With a few minutes to spare before the train was supposed to arrive, I walked the length of the train station a few times, fidgeting, taking pictures with my phone, and listening to the DJ Shadow track “Building Steam With a Grain of Salt,” from the album Endtroducing..… I felt anxious. I switched from “Building Steam” to “Apocalypse Dance,” and I felt better.

I peered into the dark tunnels on either side of the station until I saw the bright light that meant the train was approaching. I sat down on the bench to give the impression I had been waiting patiently the whole time. When the train stopped, I expected David Wilson to be alone, but he wasn’t. The woman beside him has been called Miranda Young, has taken the name Antoinette Monson, and was the world’s biggest pop star. Molly Metropolis.

She was dressed simply, as is her modus operandi now. She wore a pair of high-wasted beige pants, a white T-shirt with a very low V down to her belly button, showing off a triangle of skin, and a pair of black boots with a huge wedge heel, which she said she built herself. Her fingernails were bare and she wasn’t wearing much makeup. She wore sunglasses with small, round, very dark lenses, but took them off when we talked. She seemed pleased to see me. She made me feel nervous.

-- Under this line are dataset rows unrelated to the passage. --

Organism: Rhodoferax lacus. Proteins placed by automatic annotation (unreviewed entries).

Sub-pathway: IMP from 5-formamido-1-(5-phospho-D-ribosyl)imidazole-4-carboxamide
Step 1 of 1: IMP cyclohydrolase (EC 3.5.4.10); phosphoribosylaminoimidazolecarboxamide formyltransferase (EC 2.1.2.3). Genes: purH (DIC66_18940, A0A3E1R7F7)
  IMP + H2O = 5-formamido-1-(5-phospho-D-ribosyl)imidazole-4-carboxamide [RHEA:18445]
  (6R)-10-formyltetrahydrofolate + 5-amino-1-(5-phospho-beta-D-ribosyl)imidazole-4-carboxamide = 5-formamido-1-(5-phospho-D-ribosyl)imidazole-4-carboxamide + (6S)-5,6,7,8-tetrahydrofolate [RHEA:22192]

Sub-pathway: N(1)-(5-phospho-D-ribosyl)glycinamide from 5-phospho-alpha-D-ribose 1-diphosphate
Step 1 of 2: amidophosphoribosyltransferase (EC 2.4.2.14). Genes: purF (DIC66_07830, A0A3E1REF5)
  5-phospho-beta-D-ribosylamine + L-glutamate + diphosphate = 5-phospho-alpha-D-ribose 1-diphosphate + L-glutamine + H2O [RHEA:14905]
Step 2 of 2: phosphoribosylamine--glycine ligase (EC 6.3.4.13). Genes: purD (DIC66_02005, A0A3E1RHG4)
  5-phospho-beta-D-ribosylamine + glycine + ATP = N(1)-(5-phospho-beta-D-ribosyl)glycinamide + ADP + phosphate + H(+) [RHEA:17453]

Sub-pathway: N(2)-formyl-N(1)-(5-phospho-D-ribosyl)glycinamide from N(1)-(5-phospho-D-ribosyl)glycinamide (10-formyl THF route)
Step 1 of 1: phosphoribosylglycinamide formyltransferase 1 (EC 2.1.2.2). Genes: purN (DIC66_12200, A0A3E1RDY9)
  N(1)-(5-phospho-beta-D-ribosyl)glycinamide + (6R)-10-formyltetrahydrofolate = N(2)-formyl-N(1)-(5-phospho-beta-D-ribosyl)glycinamide + (6S)-5,6,7,8-tetrahydrofolate + H(+) [RHEA:15053]

Sub-pathway: 5-amino-1-(5-phospho-D-ribosyl)imidazole from N(2)-formyl-N(1)-(5-phospho-D-ribosyl)glycinamide
Step 1 of 2: phosphoribosylformylglycinamidine synthase (EC 6.3.5.3). Genes: purL (DIC66_01810, A0A3E1RGY6)
  N(2)-formyl-N(1)-(5-phospho-beta-D-ribosyl)glycinamide + L-glutamine + ATP + H2O = 2-formamido-N(1)-(5-O-phospho-beta-D-ribosyl)acetamidine + L-glutamate + ADP + phosphate + H(+) [RHEA:17129]
Step 2 of 2: phosphoribosylformylglycinamidine cyclo-ligase (EC 6.3.3.1). Genes: purM (DIC66_00160, A0A3E1RG58)
  2-formamido-N(1)-(5-O-phospho-beta-D-ribosyl)acetamidine + ATP = 5-amino-1-(5-phospho-beta-D-ribosyl)imidazole + ADP + phosphate + H(+) [RHEA:23032]

Sub-pathway: 5-amino-1-(5-phospho-D-ribosyl)imidazole-4-carboxylate from 5-amino-1-(5-phospho-D-ribosyl)imidazole (N5-CAIR route)
Step 1 of 2: 5-(carboxyamino)imidazole ribonucleotide synthase (EC 6.3.4.18). Genes: purK (DIC66_13260, A0A3E1RA86)
  5-amino-1-(5-phospho-beta-D-ribosyl)imidazole + hydrogencarbonate + ATP = 5-carboxyamino-1-(5-phospho-D-ribosyl)imidazole + ADP + phosphate + 2 H(+) [RHEA:19317]
Step 2 of 2: 5-(carboxyamino)imidazole ribonucleotide mutase (EC 5.4.99.18). Genes: purE (DIC66_13255, A0A3E1RAA8)
  5-carboxyamino-1-(5-phospho-D-ribosyl)imidazole + H(+) = 5-amino-1-(5-phospho-D-ribosyl)imidazole-4-carboxylate [RHEA:13193]

Sub-pathway: 5-amino-1-(5-phospho-D-ribosyl)imidazole-4-carboxamide from 5-amino-1-(5-phospho-D-ribosyl)imidazole-4-carboxylate
Step 1 of 2: phosphoribosylaminoimidazolesuccinocarboxamide synthase (EC 6.3.2.6). Genes: purC (DIC66_13240, A0A3E1RA85)
  5-amino-1-(5-phospho-D-ribosyl)imidazole-4-carboxylate + L-aspartate + ATP = (2S)-2-[5-amino-1-(5-phospho-beta-D-ribosyl)imidazole-4-carboxamido]succinate + ADP + phosphate + 2 H(+) [RHEA:22628]
Step 2 of 2: adenylosuccinate lyase (EC 4.3.2.2). Genes: DIC66_13020 (A0A3E1RB14)
  (2S)-2-[5-amino-1-(5-phospho-beta-D-ribosyl)imidazole-4-carboxamido]succinate = 5-amino-1-(5-phospho-beta-D-ribosyl)imidazole-4-carboxamide + fumarate [RHEA:23920]
  N(6)-(1,2-dicarboxyethyl)-AMP = fumarate + AMP [RHEA:16853]

Sub-pathway: formate from 10-formyl-5,6,7,8-tetrahydrofolate
Step 1 of 1: formyltetrahydrofolate deformylase (EC 3.5.1.10). Genes: purU (DIC66_19595, A0A3E1R770), purU (DIC66_17065, A0A3E1R8L3)
  (6R)-10-formyltetrahydrofolate + H2O = (6S)-5,6,7,8-tetrahydrofolate + formate + H(+) [RHEA:19833]

Pathway: IMP biosynthesis via de novo pathway (purine metabolism) in Rhodoferax lacus.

She introduced me to Wilson and after a word or two of greeting (he called her “Molls”), he disappeared into the control room to get the thing chugging. I didn’t see him again. Molly gave me a quick tour of the train. She explained that they had made some changes to the original design. She personally had ripped the seats out of the front car to make room for a table. The second car retained its traditional seats — slightly more legroom than L trains have today. She apologized for the noise, the rattle of the train. I drank water, she drank red wine, and we both ate from a bag of walnuts.

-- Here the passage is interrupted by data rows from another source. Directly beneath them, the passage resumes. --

Organism: Roseburia faecis. Proteins placed by automatic annotation (unreviewed entries).

Sub-pathway: N(1)-(5-phospho-D-ribosyl)glycinamide from 5-phospho-alpha-D-ribose 1-diphosphate
Step 1 of 2: amidophosphoribosyltransferase (EC 2.4.2.14). Genes: purF (M72_14271, A0A0M6WY00)
  5-phospho-beta-D-ribosylamine + L-glutamate + diphosphate = 5-phospho-alpha-D-ribose 1-diphosphate + L-glutamine + H2O [RHEA:14905]
Step 2 of 2: phosphoribosylamine--glycine ligase (EC 6.3.4.13). Genes: purD (M72_16031, A0A0M6WXV7)
  5-phospho-beta-D-ribosylamine + glycine + ATP = N(1)-(5-phospho-beta-D-ribosyl)glycinamide + ADP + phosphate + H(+) [RHEA:17453]

Sub-pathway: N(2)-formyl-N(1)-(5-phospho-D-ribosyl)glycinamide from N(1)-(5-phospho-D-ribosyl)glycinamide (10-formyl THF route)
Step 1 of 1: phosphoribosylglycinamide formyltransferase 1 (EC 2.1.2.2). Genes: purN (M72_16021, A0A0M6WZJ2)
  N(1)-(5-phospho-beta-D-ribosyl)glycinamide + (6R)-10-formyltetrahydrofolate = N(2)-formyl-N(1)-(5-phospho-beta-D-ribosyl)glycinamide + (6S)-5,6,7,8-tetrahydrofolate + H(+) [RHEA:15053]

Sub-pathway: 5-amino-1-(5-phospho-D-ribosyl)imidazole from N(2)-formyl-N(1)-(5-phospho-D-ribosyl)glycinamide
Step 2 of 2: phosphoribosylformylglycinamidine cyclo-ligase (EC 6.3.3.1). Genes: purM (M72_16011, A0A0M6WYC1)
  2-formamido-N(1)-(5-O-phospho-beta-D-ribosyl)acetamidine + ATP = 5-amino-1-(5-phospho-beta-D-ribosyl)imidazole + ADP + phosphate + H(+) [RHEA:23032]

Sub-pathway: 5-amino-1-(5-phospho-D-ribosyl)imidazole-4-carboxylate from 5-amino-1-(5-phospho-D-ribosyl)imidazole (N5-CAIR route)
Step 2 of 2: 5-(carboxyamino)imidazole ribonucleotide mutase (EC 5.4.99.18). Genes: purE (M72_16001, A0A0M6X0J5)
  5-carboxyamino-1-(5-phospho-D-ribosyl)imidazole + H(+) = 5-amino-1-(5-phospho-D-ribosyl)imidazole-4-carboxylate [RHEA:13193]

Sub-pathway: 5-amino-1-(5-phospho-D-ribosyl)imidazole-4-carboxamide from 5-amino-1-(5-phospho-D-ribosyl)imidazole-4-carboxylate
Step 1 of 2: phosphoribosylaminoimidazolesuccinocarboxamide synthase (EC 6.3.2.6). Genes: purC (M72_14281, A0A0M6WWC2)
  5-amino-1-(5-phospho-D-ribosyl)imidazole-4-carboxylate + L-aspartate + ATP = (2S)-2-[5-amino-1-(5-phospho-beta-D-ribosyl)imidazole-4-carboxamido]succinate + ADP + phosphate + 2 H(+) [RHEA:22628]
Step 2 of 2: adenylosuccinate lyase (EC 4.3.2.2). Genes: M72_14261 (A0A0M6WWQ6)
  N(6)-(1,2-dicarboxyethyl)-AMP = fumarate + AMP [RHEA:16853]
  (2S)-2-[5-amino-1-(5-phospho-beta-D-ribosyl)imidazole-4-carboxamido]succinate = 5-amino-1-(5-phospho-beta-D-ribosyl)imidazole-4-carboxamide + fumarate [RHEA:23920]

Pathway: IMP biosynthesis via de novo pathway (purine metabolism) in Roseburia faecis.
IMP biosynthesis via de novo pathway in Desulfosporosinus lacus DSM 15449

Class: Purine metabolism. Proteins placed by automatic annotation (unreviewed entries).

Sub-pathway: IMP from 5-formamido-1-(5-phospho-D-ribosyl)imidazole-4-carboxamide
Step 1 of 1: IMP cyclohydrolase (EC 3.5.4.10); phosphoribosylaminoimidazolecarboxamide formyltransferase (EC 2.1.2.3). Genes: purH (SAMN02746098_02258, A0A1M5Y4J9)
  IMP + H2O = 5-formamido-1-(5-phospho-D-ribosyl)imidazole-4-carboxamide [RHEA:18445]
  (6R)-10-formyltetrahydrofolate + 5-amino-1-(5-phospho-beta-D-ribosyl)imidazole-4-carboxamide = 5-formamido-1-(5-phospho-D-ribosyl)imidazole-4-carboxamide + (6S)-5,6,7,8-tetrahydrofolate [RHEA:22192]

Sub-pathway: N(1)-(5-phospho-D-ribosyl)glycinamide from 5-phospho-alpha-D-ribose 1-diphosphate
Step 1 of 2: amidophosphoribosyltransferase (EC 2.4.2.14). Genes: purF (SAMN02746098_02255, A0A1M5Y4P2)
  5-phospho-beta-D-ribosylamine + L-glutamate + diphosphate = 5-phospho-alpha-D-ribose 1-diphosphate + L-glutamine + H2O [RHEA:14905]
Step 2 of 2: phosphoribosylamine--glycine ligase (EC 6.3.4.13). Genes: purD (SAMN02746098_02259, A0A1M5Y5C8)
  5-phospho-beta-D-ribosylamine + glycine + ATP = N(1)-(5-phospho-beta-D-ribosyl)glycinamide + ADP + phosphate + H(+) [RHEA:17453]

Sub-pathway: N(2)-formyl-N(1)-(5-phospho-D-ribosyl)glycinamide from N(1)-(5-phospho-D-ribosyl)glycinamide (10-formyl THF route)
Step 1 of 1: phosphoribosylglycinamide formyltransferase 1 (EC 2.1.2.2). Genes: purN (SAMN02746098_02257, A0A1M5Y668)
  N(1)-(5-phospho-beta-D-ribosyl)glycinamide + (6R)-10-formyltetrahydrofolate = N(2)-formyl-N(1)-(5-phospho-beta-D-ribosyl)glycinamide + (6S)-5,6,7,8-tetrahydrofolate + H(+) [RHEA:15053]

Sub-pathway: 5-amino-1-(5-phospho-D-ribosyl)imidazole from N(2)-formyl-N(1)-(5-phospho-D-ribosyl)glycinamide
Step 2 of 2: phosphoribosylformylglycinamidine cyclo-ligase (EC 6.3.3.1). Genes: purM (SAMN02746098_02256, A0A1M5Y4Q9)
  2-formamido-N(1)-(5-O-phospho-beta-D-ribosyl)acetamidine + ATP = 5-amino-1-(5-phospho-beta-D-ribosyl)imidazole + ADP + phosphate + H(+) [RHEA:23032]

Sub-pathway: 5-amino-1-(5-phospho-D-ribosyl)imidazole-4-carboxylate from 5-amino-1-(5-phospho-D-ribosyl)imidazole (N5-CAIR route)
Step 2 of 2: 5-(carboxyamino)imidazole ribonucleotide mutase (EC 5.4.99.18). Genes: purE (SAMN02746098_02252, A0A1M5Y4N1)
  5-carboxyamino-1-(5-phospho-D-ribosyl)imidazole + H(+) = 5-amino-1-(5-phospho-D-ribosyl)imidazole-4-carboxylate [RHEA:13193]

Sub-pathway: 5-amino-1-(5-phospho-D-ribosyl)imidazole-4-carboxamide from 5-amino-1-(5-phospho-D-ribosyl)imidazole-4-carboxylate
Step 1 of 2: phosphoribosylaminoimidazolesuccinocarboxamide synthase (EC 6.3.2.6). Genes: purC (SAMN02746098_02254, A0A1M5Y4G1)
  5-amino-1-(5-phospho-D-ribosyl)imidazole-4-carboxylate + L-aspartate + ATP = (2S)-2-[5-amino-1-(5-phospho-beta-D-ribosyl)imidazole-4-carboxamido]succinate + ADP + phosphate + 2 H(+) [RHEA:22628]
Step 2 of 2: adenylosuccinate lyase (EC 4.3.2.2). Genes: SAMN02746098_02253 (A0A1M5Y4K5)
  N(6)-(1,2-dicarboxyethyl)-AMP = fumarate + AMP [RHEA:16853]
  (2S)-2-[5-amino-1-(5-phospho-beta-D-ribosyl)imidazole-4-carboxamido]succinate = 5-amino-1-(5-phospho-beta-D-ribosyl)imidazole-4-carboxamide + fumarate [RHEA:23920]
Step 2 of 2: adenylosuccinate lyase (EC 4.3.2.2). Genes: SAMN02746098_00129 (A0A1M5Q4Q9)
  (2S)-2-[5-amino-1-(5-phospho-beta-D-ribosyl)imidazole-4-carboxamido]succinate = 5-amino-1-(5-phospho-beta-D-ribosyl)imidazole-4-carboxamide + fumarate [RHEA:23920]
  N(6)-(1,2-dicarboxyethyl)-AMP = fumarate + AMP [RHEA:16853]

“Thanks for the water,” I said. “I’m a little starstruck.”

It was hard to talk to Molly. Her voice was familiar, her face was familiar, but it felt like if I had reached out to grab her, my hand would pass right through her body like a ghost on a TV show. In other words, Molly was unreal. She spoke to me like she was speaking to Barbara Walters, which was fitting. Molly has so many interviews left ungiven.

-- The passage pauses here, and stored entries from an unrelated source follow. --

Organism: Jaapia argillacea MUCL 33604. Proteins placed by automatic annotation (unreviewed entries).

Sub-pathway: 5-amino-1-(5-phospho-D-ribosyl)imidazole from N(2)-formyl-N(1)-(5-phospho-D-ribosyl)glycinamide
Step 1 of 2: phosphoribosylformylglycinamidine synthase (EC 6.3.5.3). Genes: JAAARDRAFT_208405 (A0A067PL17)
  N(2)-formyl-N(1)-(5-phospho-beta-D-ribosyl)glycinamide + L-glutamine + ATP + H2O = 2-formamido-N(1)-(5-O-phospho-beta-D-ribosyl)acetamidine + L-glutamate + ADP + phosphate + H(+) [RHEA:17129]
Step 2 of 2: phosphoribosylformylglycinamidine cyclo-ligase (EC 6.3.3.1); phosphoribosylamine--glycine ligase (EC 6.3.4.13). Genes: JAAARDRAFT_29365 (A0A067Q8G6)
  2-formamido-N(1)-(5-O-phospho-beta-D-ribosyl)acetamidine + ATP = 5-amino-1-(5-phospho-beta-D-ribosyl)imidazole + ADP + phosphate + H(+) [RHEA:23032]
  5-phospho-beta-D-ribosylamine + glycine + ATP = N(1)-(5-phospho-beta-D-ribosyl)glycinamide + ADP + phosphate + H(+) [RHEA:17453]

Sub-pathway: 5-amino-1-(5-phospho-D-ribosyl)imidazole-4-carboxylate from 5-amino-1-(5-phospho-D-ribosyl)imidazole (carboxylase route)
Step 1 of 1: phosphoribosylaminoimidazole carboxylase (EC 4.1.1.21). Genes: JAAARDRAFT_30227 (A0A067Q5Q7)
  5-amino-1-(5-phospho-D-ribosyl)imidazole-4-carboxylate + H(+) = 5-amino-1-(5-phospho-beta-D-ribosyl)imidazole + CO2 [RHEA:10792]

Sub-pathway: 5-amino-1-(5-phospho-D-ribosyl)imidazole-4-carboxamide from 5-amino-1-(5-phospho-D-ribosyl)imidazole-4-carboxylate
Step 2 of 2: adenylosuccinate lyase (EC 4.3.2.2). Genes: JAAARDRAFT_40292 (A0A067PMB1)
  (2S)-2-[5-amino-1-(5-phospho-beta-D-ribosyl)imidazole-4-carboxamido]succinate = 5-amino-1-(5-phospho-beta-D-ribosyl)imidazole-4-carboxamide + fumarate [RHEA:23920]
  N(6)-(1,2-dicarboxyethyl)-AMP = fumarate + AMP [RHEA:16853]

Sub-pathway: IMP from 5-formamido-1-(5-phospho-D-ribosyl)imidazole-4-carboxamide
Step 1 of 1: IMP cyclohydrolase (EC 3.5.4.10); phosphoribosylaminoimidazolecarboxamide formyltransferase (EC 2.1.2.3). Genes: JAAARDRAFT_41835 (A0A067PJW3)
  IMP + H2O = 5-formamido-1-(5-phospho-D-ribosyl)imidazole-4-carboxamide [RHEA:18445]
  (6R)-10-formyltetrahydrofolate + 5-amino-1-(5-phospho-beta-D-ribosyl)imidazole-4-carboxamide = 5-formamido-1-(5-phospho-D-ribosyl)imidazole-4-carboxamide + (6S)-5,6,7,8-tetrahydrofolate [RHEA:22192]

Sub-pathway: N(1)-(5-phospho-D-ribosyl)glycinamide from 5-phospho-alpha-D-ribose 1-diphosphate
Step 1 of 2: amidophosphoribosyltransferase (EC 2.4.2.14). Genes: JAAARDRAFT_31915 (A0A067QEB3)
  5-phospho-beta-D-ribosylamine + L-glutamate + diphosphate = 5-phospho-alpha-D-ribose 1-diphosphate + L-glutamine + H2O [RHEA:14905]

Not placed at a step:
Other members. Genes: JAAARDRAFT_185605 (A0A067PJ83)

Pathway: IMP biosynthesis via de novo pathway (purine metabolism) in Jaapia argillacea MUCL 33604.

“I’m so glad to have you here,” she said. “But we have limited time. Unless you’re interested in staying on the train.”

“I’m not sure exactly what you mean, but that seems like a dangerous choice. After all, Caitlin stayed, didn’t she?”

“Oh my goodness, of course you’re worried! But don’t be worried. Cait is alive. She is perfectly alive and perfectly fine. Adjusting. Some people have a harder time adjusting, but she didn’t, she’s doing so well. Were you two close?”

After this little speech, I had more new questions than answers. Thankful Taer was still alive, I checked to make sure my voice recorder (which Molly agreed to me using) was working.

“I’m sorry,” I said, referring to the interruption to check the recorder. “Can we go back? Cait’s alive and ‘adjusting’? What are you talking about?”

“You knew Cyrus better than Caitlin, didn’t you, and you are probably worried about him. I don’t mean to be a tease!”

“Yes. And he’s alive, too, you’re saying?”

“Yes, alive and fine,” she over-exaggerated the word fine , like she was singing it in a musical.

I took a moment to assimilate this information. I cried, and she reached across the table, and held my hand.

“I’m sorry,” I said again.

“No!” she said. “Cry!”

She kept holding my hand, in her surprisingly strong grip with surprisingly soft fingers, until I stopped crying. In writing down this moment, I’m reminded of Taer and Nix’s first post-college encounter, when Nix cried. Did Molly do this intentionally, so my rendering of the event would echo an earlier incident she knew was in the book? I wish I’d heard the echo at the time.